#### What you are asked to do:
Produce a copy of every line in the records that holds the string "Methylopumilus".

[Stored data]
Pathway: Biosynthesis of secondary metabolites - Candidatus Methylopumilus universalis (part 2 of 2)
KEGG pathway muv01110
Organism: Candidatus Methylopumilus universalis (Prokaryotes > Bacteria > Betaproteobacteria > Methylopumilus)
Only part of this genome's gene assignments is listed here.

Further reactions:
- D-Ribulose 5-phosphate <=> L-3,4-Dihydroxybutan-2-one 4-phosphate. D-Ribulose 5-phosphate <=> L-3,4-Dihydroxybutan-2-one 4-phosphate + Formate (R07281, EC 4.1.99.12). Catalysed by 3,4-dihydroxy 2-butanone 4-phosphate synthase / GTP cyclohydrolase II: ribB.
- 2-Polyprenyl-6-hydroxyphenol <=> 2-Polyprenyl-6-methoxyphenol. 2-Polyprenyl-6-hydroxyphenol + S-Adenosyl-L-methionine <=> 2-Polyprenyl-6-methoxyphenol + S-Adenosyl-L-homocysteine (R08769, EC 2.1.1.222). Catalysed by 2-polyprenyl-6-hydroxyphenyl methylase / 3-demethylubiquinone-9 3-methyltransferase: ubiG (FIT94_03895).
- 3-Demethylubiquinol <=> Ubiquinol. S-Adenosyl-L-methionine + 3-Demethylubiquinol <=> S-Adenosyl-L-homocysteine + Ubiquinol (R12657, EC 2.1.1.64). Catalysed by 2-polyprenyl-6-hydroxyphenyl methylase / 3-demethylubiquinone-9 3-methyltransferase: ubiG.
- D-Mannose 6-phosphate <=> D-Mannose 1-phosphate (R01818, EC 5.4.2.8). Catalysed by phosphomannomutase / phosphoglucomutase: FIT94_02675.
- Anthraniloyl-CoA <=> 2-Methylquinolin-4-ol. Anthraniloyl-CoA + 2 Malonyl-CoA <=> 2-Methylquinolin-4-ol + 3 CO2 + 3 CoA (R12049, EC 2.3.1.-). Catalysed by acyl carrier protein: acpP (FIT94_03510).
- Acetyl-CoA + Oxaloacetate <=> Citrate. Citrate + CoA <=> Acetyl-CoA + H2O + Oxaloacetate (R00351, EC 2.3.3.1). Catalysed by citrate synthase: gltA (FIT94_00225).
- Citrate <=> cis-Aconitate. Citrate <=> cis-Aconitate + H2O (R01325, EC 4.2.1.3). Catalysed by aconitate hydratase 2 / 2-methylisocitrate dehydratase: acnB (FIT94_03850).
- cis-Aconitate <=> Isocitrate. Isocitrate <=> cis-Aconitate + H2O (R01900, EC 4.2.1.3). Catalysed by aconitate hydratase 2 / 2-methylisocitrate dehydratase: acnB.
- L-Serine <=> O-Acetyl-L-serine. L-Serine + Acetyl-CoA <=> O-Acetyl-L-serine + CoA (R00586, EC 2.3.1.30). Catalysed by serine O-acetyltransferase: cysE (FIT94_04550).
- 3-Methyl-2-oxobutanoic acid <=> 2-Dehydropantoate. 5,10-Methylenetetrahydrofolate + 3-Methyl-2-oxobutanoic acid + H2O <=> Tetrahydrofolate + 2-Dehydropantoate (R01226, EC 2.1.2.11). Catalysed by 3-methyl-2-oxobutanoate hydroxymethyltransferase: panB (FIT94_05095).
- dTDP-glucose <=> dTDP-4-oxo-6-deoxy-D-glucose. dTDP-glucose <=> dTDP-4-oxo-6-deoxy-D-glucose + H2O (R06513, EC 4.2.1.46). Catalysed by dTDP-glucose 4,6-dehydratase: rfbB (FIT94_04165).
- dTDP-4-oxo-6-deoxy-D-glucose <=> dTDP-4-dehydro-beta-L-rhamnose (R06514, EC 5.1.3.13). Catalysed by dTDP-4-dehydrorhamnose 3,5-epimerase: rfbC (FIT94_04155).
- delta-Carotene <=> alpha-Carotene (R06962, EC 5.5.1.19). Catalysed by lycopene beta-cyclase: FIT94_02580.
- Chorismate <=> Prephenate (R01715, EC 5.4.99.5). Catalysed by chorismate mutase / prephenate dehydratase: pheA (FIT94_03150).
- Prephenate <=> Phenylpyruvate. Prephenate <=> Phenylpyruvate + H2O + CO2 (R01373, EC 4.2.1.51). Catalysed by chorismate mutase / prephenate dehydratase: pheA.
- Phenylpyruvate <=> L-Phenylalanine. L-Phenylalanine + 2-Oxoglutarate <=> Phenylpyruvate + L-Glutamate (R00694, EC 2.6.1.1). Catalysed by aspartate aminotransferase: FIT94_03295.
- L-Arogenate <=> L-Phenylalanine. L-Arogenate <=> L-Phenylalanine + H2O + CO2 (R00691, EC 4.2.1.51). Catalysed by chorismate mutase / prephenate dehydratase: pheA.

#### Written solution:
Pathway: Biosynthesis of secondary metabolites - Candidatus Methylopumilus universalis (part 2 of 2)
Organism: Candidatus Methylopumilus universalis (Prokaryotes > Bacteria > Betaproteobacteria > Methylopumilus)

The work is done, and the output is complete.